● **EXERCISE DIRECTIONS**: Your answer should consist of all lines in the listing that hold the word "Amycolatopsis".

● **MATERIAL SHOWN**:
Pathway: Biotin metabolism - Deinococcus wulumuqiensis
KEGG pathway dwu00780
Organism: Deinococcus wulumuqiensis (Prokaryotes > Bacteria > Deinococcota > Deinococcus)
Class: Metabolism > Metabolism of cofactors and vitamins

[Pimeloyl-ACP biosynthesis, BioC-BioH pathway, malonyl-ACP => pimeloyl-ACP (module M00572, partly present)]
1) Malonyl-[acyl-carrier protein] => Malonyl-[acp] methyl ester. Reaction R09543. No gene of this genome is placed on this step.
2) Malonyl-[acp] methyl ester => 3-Ketoglutaryl-[acp] methyl ester. Malonyl-[acp] methyl ester + Malonyl-[acyl-carrier protein] <=> 3-Ketoglutaryl-[acp] methyl ester + CO2 + Acyl-carrier protein (R10115, EC 2.3.1.179). Catalysed by 3-oxoacyl-[acyl-carrier-protein] synthase II: fabF (DVJ83_01700).
3) 3-Ketoglutaryl-[acp] methyl ester => 3-Hydroxyglutaryl-[acp] methyl ester. 3-Ketoglutaryl-[acp] methyl ester + NADPH + H+ <=> 3-Hydroxyglutaryl-[acp] methyl ester + NADP+ (R10116, EC 1.1.1.100). Catalysed by 3-oxoacyl-[acyl-carrier protein] reductase: fabG (DVJ83_01690), DVJ83_07180, DVJ83_16450.
4) 3-Hydroxyglutaryl-[acp] methyl ester => Enoylglutaryl-[acp] methyl ester. 3-Hydroxyglutaryl-[acp] methyl ester <=> Enoylglutaryl-[acp] methyl ester + H2O (R10117, EC 4.2.1.59). Catalysed by 3-hydroxyacyl-[acyl-carrier-protein] dehydratase: fabZ (DVJ83_02925).
5) Enoylglutaryl-[acp] methyl ester => Glutaryl-[acp] methyl ester. Enoylglutaryl-[acp] methyl ester + NADPH + H+ <=> Glutaryl-[acp] methyl ester + NADP+ (R10118, EC 1.3.1.10). Catalysed by enoyl-[acyl-carrier protein] reductase I: DVJ83_01585.
6) Glutaryl-[acp] methyl ester => 3-Ketopimeloyl-[acp] methyl ester. Glutaryl-[acp] methyl ester + Malonyl-[acyl-carrier protein] <=> 3-Ketopimeloyl-[acp] methyl ester + CO2 + Acyl-carrier protein (R10119, EC 2.3.1.179). Catalysed by 3-oxoacyl-[acyl-carrier-protein] synthase II: fabF.
7) 3-Ketopimeloyl-[acp] methyl ester => 3-Hydroxypimeloyl-[acp] methyl ester. 3-Ketopimeloyl-[acp] methyl ester + NADPH + H+ <=> 3-Hydroxypimeloyl-[acp] methyl ester + NADP+ (R10120, EC 1.1.1.100). Catalysed by 3-oxoacyl-[acyl-carrier protein] reductase: fabG, DVJ83_07180, DVJ83_16450.
8) 3-Hydroxypimeloyl-[acp] methyl ester => Enoylpimeloyl-[acp] methyl ester. 3-Hydroxypimeloyl-[acp] methyl ester <=> Enoylpimeloyl-[acp] methyl ester + H2O (R10121, EC 4.2.1.59). Catalysed by 3-hydroxyacyl-[acyl-carrier-protein] dehydratase: fabZ.
9) Enoylpimeloyl-[acp] methyl ester => Pimeloyl-[acyl-carrier protein] methyl ester. Enoylpimeloyl-[acp] methyl ester + NADPH + H+ <=> Pimeloyl-[acyl-carrier protein] methyl ester + NADP+ (R10122, EC 1.3.1.10). Catalysed by enoyl-[acyl-carrier protein] reductase I: DVJ83_01585.
10) Pimeloyl-[acyl-carrier protein] methyl ester => Pimeloyl-[acyl-carrier protein]. Reaction R09725. No gene of this genome is placed on this step.
Organism: Setaria viridis
Source: MapMan bin assignment (PLAZA 5.0)

Structure (63):
- LOC117833169 (histone H4)
- LOC117836169 (histone H4)
- LOC117836195 (histone H2A)
- LOC117836214 (probable histone H2A variant 1)
- LOC117837548 (DEK domain-containing chromatin-associated protein 2)
- LOC117838285 (histone H4)
- LOC117838330 (uncharacterized LOC117838330)
- LOC117838375 (uncharacterized LOC117838375)
- LOC117840216 (probable histone H2A variant 3)
- LOC117840306 (histone H2B.3)
- LOC117840450 (uncharacterized LOC117840450)
- LOC117840464 (histone H3.3)
- LOC117841114 (probable histone H2AXa)
- LOC117841947 (high mobility group B protein 3)
- LOC117841986 (probable histone H2A.1)
- LOC117842148 (histone H4)
- LOC117843503 (probable histone H2A.5)
- LOC117843631 (histone H2B.2)
- LOC117844938 (high mobility group B protein 3)
- LOC117844961 (histone H2A)
- LOC117845155 (histone H4)
- LOC117845336 (probable histone H2A.2)
- LOC117845378 (histone H3.3a)
- LOC117846330 (uncharacterized LOC117846330)
- LOC117846571 (uncharacterized LOC117846571)
- LOC117847031 (high mobility group B protein 6)
- LOC117847099 (probable histone H2A.5)
- LOC117848396 (histone H2B.11)
- LOC117849642 (histone H3.2)
- LOC117849819 (probable histone H2A.4)
- LOC117849979 (probable histone H2AXb)
- LOC117850796 (histone H4)
- LOC117850930 (histone H2B.5)
- LOC117851119 (high mobility group B protein 15)
- LOC117851346 (uncharacterized LOC117851346)
- LOC117852239 (histone H3.2)
- LOC117852877 (histone H3.2)
- LOC117853235 (DNA-binding protein MNB1B)
- LOC117854032 (histone H3.3)
- LOC117854425 (histone H2B.6)
- LOC117854815 (histone H4)
- LOC117855971 (histone H2B.3)
- LOC117856004 (histone H2B.2)
- LOC117856631 (uncharacterized LOC117856631)
- LOC117857116 (DEK domain-containing chromatin-associated protein 1)
- LOC117858114 (histone H2B.11)
- LOC117858563 (histone H3.2)
- LOC117859816 (high mobility group B protein 7)
- LOC117859947 (histone H4)
- LOC117861121 (histone H3.3)
- LOC117862271 (histone H2B.1)
- LOC117862385 (histone H3.2)
- LOC117862422 (histone H1)
- LOC117863916 (histone H3.2)
- LOC117864450 (histone H4)
- LOC117864699 (histone H3.2)
- LOC117865331 (histone H3.3)
- LOC117866000 (histone H3.3)
- LOC117866949 (probable histone H2A variant 3)
- Sevir.2G223300
- Sevir.6G136500
- Sevir.7G103300
- Sevir.9G320300

Histone chaperone activities (23):
LOC117838577, LOC117839199, LOC117842861, LOC117843905, LOC117845761, LOC117845844, LOC117847584, LOC117847585, LOC117847673, LOC117849497, LOC117853133, LOC117855145, LOC117855462, LOC117857021, LOC117857096, LOC117857280, LOC117857381, LOC117858725, LOC117861523, LOC117865799, LOC117865918, Sevir.3G323806, Sevir.3G323809

Post-translational histone modification (177):
LOC117837940, LOC117846186, LOC117841672, LOC117856725, LOC117864397, LOC117839827, LOC117857509, Sevir.6G170800, LOC117837791, LOC117849155, LOC117855430, LOC117844627, LOC117847845, LOC117852666, LOC117849715, Sevir.6G157600, LOC117848274, LOC117844813, LOC117838296, LOC117839597, LOC117834010, LOC117865618, LOC117860549, LOC117856710, LOC117857532,
LOC117843440, LOC117844740, LOC117846082, LOC117835948, LOC117843781, LOC117845057, LOC117848240, LOC117861531, LOC117843672, LOC117844575, LOC117856238, LOC117848368, LOC117835064, LOC117839199, LOC117836365, LOC117851344, LOC117845193, LOC117837736, LOC117833121, LOC117838574, LOC117863535, LOC117847761, LOC117856065, Sevir.1G034800, LOC117848422,
LOC117842665, LOC117848306, LOC117844894, LOC117854873, LOC117846613, LOC117851296, LOC117864251, LOC117840144, LOC117855117, LOC117863143, LOC117836370, LOC117843940, LOC117863517, LOC117843638, LOC117861055, LOC117843077, LOC117842252, LOC117857033, LOC117843712, LOC117838195, LOC117860507, LOC117848147, LOC117845570, LOC117838723, LOC117860881,
LOC117842084, LOC117857898, LOC117850158, LOC117839516, LOC117865788, LOC117858020, LOC117844872, LOC117851954, LOC117843545, LOC117865912, LOC117845040, Sevir.3G052100, LOC117838248, LOC117847657, LOC117840327, LOC117863550, LOC117856808, LOC117854481, LOC117838147, LOC117842723, LOC117862965, LOC117857881, LOC117846788, Sevir.7G014800, LOC117850746,
LOC117861409, LOC117862507, LOC117837524, LOC117845083, LOC117855121, LOC117857972, LOC117861158, LOC117849487, LOC117833308, LOC117849953, LOC117866684, LOC117840423, LOC117837308, LOC117835199, LOC117849156, LOC117841485, LOC117838760, LOC117855497, LOC117859047, LOC117845718, LOC117864141, LOC117861451, LOC117858606, LOC117852122, LOC117857560,
LOC117860622, Sevir.8G197725, LOC117839508, LOC117838890, LOC117862445, LOC117850164, LOC117859139, LOC117860668, LOC117846850, LOC117838256, LOC117864984, LOC117851414, LOC117849493, LOC117845646, LOC117847702, LOC117856205, LOC117844641, LOC117838939, LOC117861305, LOC117843562, LOC117858340, LOC117834265, LOC117855496, Sevir.3G412900, LOC117858049,
Sevir.3G285900, LOC117846573, LOC117836452, LOC117852141, LOC117865680, LOC117858523, LOC117850965, LOC117835943, LOC117844684, LOC117857703, LOC117845134, LOC117845326, LOC117854501, LOC117857055, LOC117839044, LOC117859315, LOC117859645, Sevir.2G150800, Sevir.4G262600, LOC117862188, LOC117852154, LOC117861385, LOC117861243, LOC117844606, LOC117845993,
LOC117851433, LOC117848888

Nucleosome remodeling (91):
- LOC117833151 (DDT domain-containing protein PTM)
- LOC117833521 (protein PHOTOPERIOD-INDEPENDENT EARLY FLOWERING 1)
- LOC117833804 (SWI/SNF complex component SNF12 homolog)
- LOC117835980 (switch 2)
- LOC117836210 (SWR1 complex subunit 6)
- LOC117836354 (uncharacterized LOC117836354)
- LOC117836404 (chromatin-remodeling ATPase INO80)
- LOC117837267 (transcriptional corepressor LEUNIG_HOMOLOG)
- LOC117837300 (uncharacterized LOC117837300)
- LOC117837712 (probable helicase CHR10)
- LOC117837791 (SWR1-complex protein 4)
- LOC117838129 (DDT domain-containing protein DDR4)
- LOC117838195 (actin-related protein 4)
- LOC117838529 (protein SWOLLEN 1)
- LOC117838975
- LOC117839328 (transcriptional corepressor LEUNIG_HOMOLOG)
- LOC117839387 (uncharacterized LOC117839387)
- LOC117839708 (actin-related protein 7)
- LOC117840730 (GRF-interacting factor 1)
- LOC117840854 (uncharacterized LOC117840854)
- LOC117841110 (SWI/SNF complex subunit SWI3D)
- LOC117841374 (DNA repair and recombination protein RAD54)
- LOC117841526 (transcriptional corepressor LEUNIG_HOMOLOG)
- LOC117842048 (DDT domain-containing protein PTM)
- LOC117842167 (helicase-like transcription factor CHR28)
- LOC117842379 (uncharacterized LOC117842379)
- LOC117842392
- LOC117842445 (AT-rich interactive domain-containing protein 4)
- LOC117843672 (uncharacterized LOC117843672)
- LOC117843725 (DDT domain-containing protein DDR4)
- LOC117843794 (uncharacterized LOC117843794)
- LOC117843858 (uncharacterized LOC117843858)
- LOC117843905 (histone-binding protein MSI1)
- LOC117844326 (uncharacterized LOC117844326)
- LOC117844596
- LOC117844685 (uncharacterized LOC117844685)
- LOC117845041 (uncharacterized LOC117845041)
- LOC117845193 (uncharacterized LOC117845193)
- LOC117845337
- LOC117845438 (ATP-dependent helicase BRM)
- LOC117845918 (DNA repair protein RAD16)
- LOC117846376 (uncharacterized LOC117846376)
- LOC117846828
- LOC117847958 (actin-related protein 8)
- LOC117848288 (helicase-like transcription factor CHR28)
- LOC117848422 (SWR1-complex protein 4)
- LOC117848440 (probable ATP-dependent DNA helicase CHR719)
- LOC117848453 (SNF2 domain-containing protein ENL1)
- LOC117848459 (uncharacterized LOC117848459)
- LOC117849544 (homeobox-DDT domain protein RLT2)
- LOC117850369 (uncharacterized LOC117850369)
- LOC117850515 (uncharacterized LOC117850515)
- LOC117850661 (TATA-binding protein-associated factor BTAF1)
- LOC117851433 (transcription initiation factor TFIID subunit 14b)
- LOC117851904 (CHD3-type chromatin-remodeling factor PICKLE)
- LOC117852204 (SWI/SNF complex subunit SWI3D)
- LOC117852787 (uncharacterized LOC117852787)
- LOC117852960 (DNA repair protein RAD5A)
- LOC117854595 (helicase-like transcription factor CHR28)
- LOC117854861 (DNA excision repair protein CSB)
- LOC117856763 (transcriptional corepressor LEUNIG)
- LOC117856999 (transcriptional corepressor LEUNIG)
- LOC117857003 (probable chromatin-remodeling complex ATPase chain)
- LOC117857199 (homeobox-DDT domain protein RLT2)
- LOC117857261 (transcriptional corepressor LEUNIG)
- LOC117857709 (actin-related protein 5)
- LOC117857770 (uncharacterized LOC117857770)
- LOC117857929 (F-box protein At3g54460)
- LOC117858730 (DDT domain-containing protein DDR4)
- LOC117859139 (ruvB-like protein 1)
- LOC117859469 (actin-related protein 6)
- LOC117859757 (armadillo repeat-containing protein LFR)
- LOC117860515 (SWR1 complex subunit 2)
- LOC117860875 (uncharacterized LOC117860875)
- LOC117860949 (AT-rich interactive domain-containing protein 4)
- LOC117861200 (FHA domain-containing protein FHA2)
- LOC117862221 (methyl-CpG-binding domain-containing protein 9)
- LOC117862773 (DDT domain-containing protein PTM)
- LOC117863173 (SWI/SNF complex subunit SWI3B)
- LOC117863437 (uncharacterized LOC117863437)
- LOC117863646 (protein EIN6 ENHANCER)
- LOC117863867
- LOC117864259 (helicase-like transcription factor CHR28)
- LOC117864446 (SWI/SNF complex subunit SWI3C homolog)
- LOC117864679 (uncharacterized LOC117864679)
- LOC117865412 (SWI/SNF complex component SNF12 homolog)
- LOC117865542 (DNA repair protein RAD5B)
- LOC117866398 (FHA domain-containing protein FHA2)
- LOC117867012 (SWI/SNF complex subunit SWI3C homolog)
- LOC129388413
- Sevir.2G237601

DNA methylation (86):
LOC117834069, LOC117834564, LOC117835951, LOC117836770, LOC117837350, LOC117837462, LOC117837579, LOC117837593, LOC117837684, LOC117837739, LOC117837773, LOC117837840, LOC117837991, LOC117838497, LOC117839511, LOC117839571, LOC117841043, LOC117841120, LOC117841957, LOC117842477, LOC117843086, LOC117843578, LOC117843678, LOC117843761, LOC117843806,
LOC117843844, LOC117844586, LOC117844708, LOC117844870, LOC117845053, LOC117845102, LOC117846350, LOC117846503, LOC117846868, LOC117847434, LOC117848088, LOC117848359, LOC117848530, LOC117848601, LOC117848822, LOC117849788, LOC117850670, LOC117850745, LOC117850823, LOC117851027, LOC117851053, LOC117851370, LOC117851738, LOC117851783, LOC117851804,
LOC117852374, LOC117853048, LOC117853220, LOC117854514, LOC117855492, LOC117856008, LOC117856770, LOC117856800, LOC117857552, LOC117857670, LOC117857961, LOC117857981, LOC117858228, LOC117858299, LOC117858325, LOC117858598, LOC117859500, LOC117859667, LOC117859694, LOC117859934, LOC117862137, LOC117862837, LOC117862939, LOC117863205, LOC117863676,
LOC117863707, LOC117864070, LOC117864502, LOC117865977, LOC117866259, Sevir.4G222900, Sevir.5G186400, Sevir.5G245100, Sevir.5G245200, Sevir.5G464501, Sevir.6G119300

Organelle machinery (5):
- LOC117850151 (protein TRI1)
- LOC117846925 (uncharacterized LOC117846925)
- LOC117849612 (uncharacterized LOC117849612)
- LOC117839177 (uncharacterized LOC117839177)
- LOC117845661 (uncharacterized LOC117845661)

MapMan bin: Chromatin organisation
Identifier: 12
Child terms with annotated genes: Chromatin organisation > chromatin structure (63); Chromatin organisation > histone chaperone activities (23); Chromatin organisation > post-translational histone modification (177); Chromatin organisation > nucleosome remodeling (91); Chromatin organisation > DNA methylation (86); Chromatin organisation > organelle machinery (5)
Organism: Acinetobacter guerrae. Proteins placed by automatic annotation (unreviewed entries).

Sub-pathway: prephenate from chorismate
Step 1 of 1: chorismate mutase (EC 5.4.99.5); prephenate dehydratase (EC 4.2.1.51). Genes: pheA (D7V21_13585, A0A3A8ES45)
  chorismate = prephenate [RHEA:13897]
  prephenate + H(+) = 3-phenylpyruvate + CO2 + H2O [RHEA:21648]

Pathway: prephenate biosynthesis (metabolic intermediate biosynthesis) in Acinetobacter guerrae.
Prephenate biosynthesis in Plasticicumulans acidivorans

Class: Metabolic intermediate biosynthesis. Proteins placed by automatic annotation (unreviewed entries).

Sub-pathway: prephenate from chorismate
Step 1 of 1: chorismate mutase (EC 5.4.99.5); prephenate dehydratase (EC 4.2.1.51). Genes: C7443_11031 (A0A317MRI6)
  chorismate = prephenate [RHEA:13897]
  prephenate + H(+) = 3-phenylpyruvate + CO2 + H2O [RHEA:21648]
Organism: Hyaloscypha hepaticicola. Proteins placed by automatic annotation (unreviewed entries).

Sub-pathway: prephenate from chorismate
Step 1 of 1: chorismate mutase (EC 5.4.99.5). Genes: NA56DRAFT_649315 (A0A2J6PQY6)
  chorismate = prephenate [RHEA:13897]

Pathway: prephenate biosynthesis (metabolic intermediate biosynthesis) in Hyaloscypha hepaticicola.
Organism: Amycolatopsis pretoriensis. Proteins placed by automatic annotation (unreviewed entries).

Other members. Genes: SAMN05421837_109349 (A0A1H5RCV7)

Pathway: prephenate biosynthesis (metabolic intermediate biosynthesis) in Amycolatopsis pretoriensis.
Prephenate biosynthesis in Leptospira alstonii serovar Pingchang str. 80-412

Class: Metabolic intermediate biosynthesis. Proteins placed by automatic annotation (unreviewed entries).

Sub-pathway: prephenate from chorismate
Step 1 of 1: chorismate mutase (EC 5.4.99.5); prephenate dehydratase (EC 4.2.1.51). Genes: pheA (LEP1GSC193_1383, T0FW02)
  chorismate = prephenate [RHEA:13897]
  prephenate + H(+) = 3-phenylpyruvate + CO2 + H2O [RHEA:21648]
Prephenate biosynthesis in Marinobacter vulgaris

Class: Metabolic intermediate biosynthesis. Proteins placed by automatic annotation (unreviewed entries).

Sub-pathway: prephenate from chorismate
Step 1 of 1: chorismate mutase (EC 5.4.99.5); prephenate dehydratase (EC 4.2.1.51). Genes: DIT71_06730 (A0A2V3ZLE5)
  chorismate = prephenate [RHEA:13897]
  prephenate + H(+) = 3-phenylpyruvate + CO2 + H2O [RHEA:21648]
Prephenate biosynthesis in Saccharibacillus brassicae

Class: Metabolic intermediate biosynthesis. Proteins placed by automatic annotation (unreviewed entries).

Sub-pathway: prephenate from chorismate
Step 1 of 1: chorismate mutase (EC 5.4.99.5). Genes: aroH (FFV09_00720, A0A4Y6V0L4)
  chorismate = prephenate [RHEA:13897]
Pathway: Phenylalanine, tyrosine and tryptophan biosynthesis - Desulfurispirillum indicum
KEGG pathway din00400
Organism: Desulfurispirillum indicum (Prokaryotes > Bacteria > Chrysiogenota > Desulfurispirillum)
Only part of this genome's gene assignments is listed here.
Class: Metabolism > Amino acid metabolism

## Reactions
* Phosphoenolpyruvate + D-Erythrose 4-phosphate => 2-Dehydro-3-deoxy-D-arabino-heptonate 7-phosphate. Phosphoenolpyruvate + D-Erythrose 4-phosphate + H2O <=> 2-Dehydro-3-deoxy-D-arabino-heptonate 7-phosphate + Orthophosphate (R01826, EC 2.5.1.54). Catalysed by 3-deoxy-7-phosphoheptulonate synthase: Selin_1344.
* Phenylpyruvate <=> L-Phenylalanine. L-Phenylalanine + 2-Oxoglutarate <=> Phenylpyruvate + L-Glutamate (R00694, EC 2.6.1.1, 2.6.1.9). Catalysed by aspartate aminotransferase: Selin_0632; histidinol-phosphate aminotransferase: Selin_0722, Selin_1653.
* 3-(4-Hydroxyphenyl)pyruvate <=> L-Tyrosine. L-Tyrosine + 2-Oxoglutarate <=> 3-(4-Hydroxyphenyl)pyruvate + L-Glutamate (R00734, EC 2.6.1.1, 2.6.1.9). Catalysed by aspartate aminotransferase: Selin_0632; histidinol-phosphate aminotransferase: Selin_0722, Selin_1653.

● **EXERCISE ANSWER**:
Organism: Amycolatopsis pretoriensis. Proteins placed by automatic annotation (unreviewed entries).
Pathway: prephenate biosynthesis (metabolic intermediate biosynthesis) in Amycolatopsis pretoriensis.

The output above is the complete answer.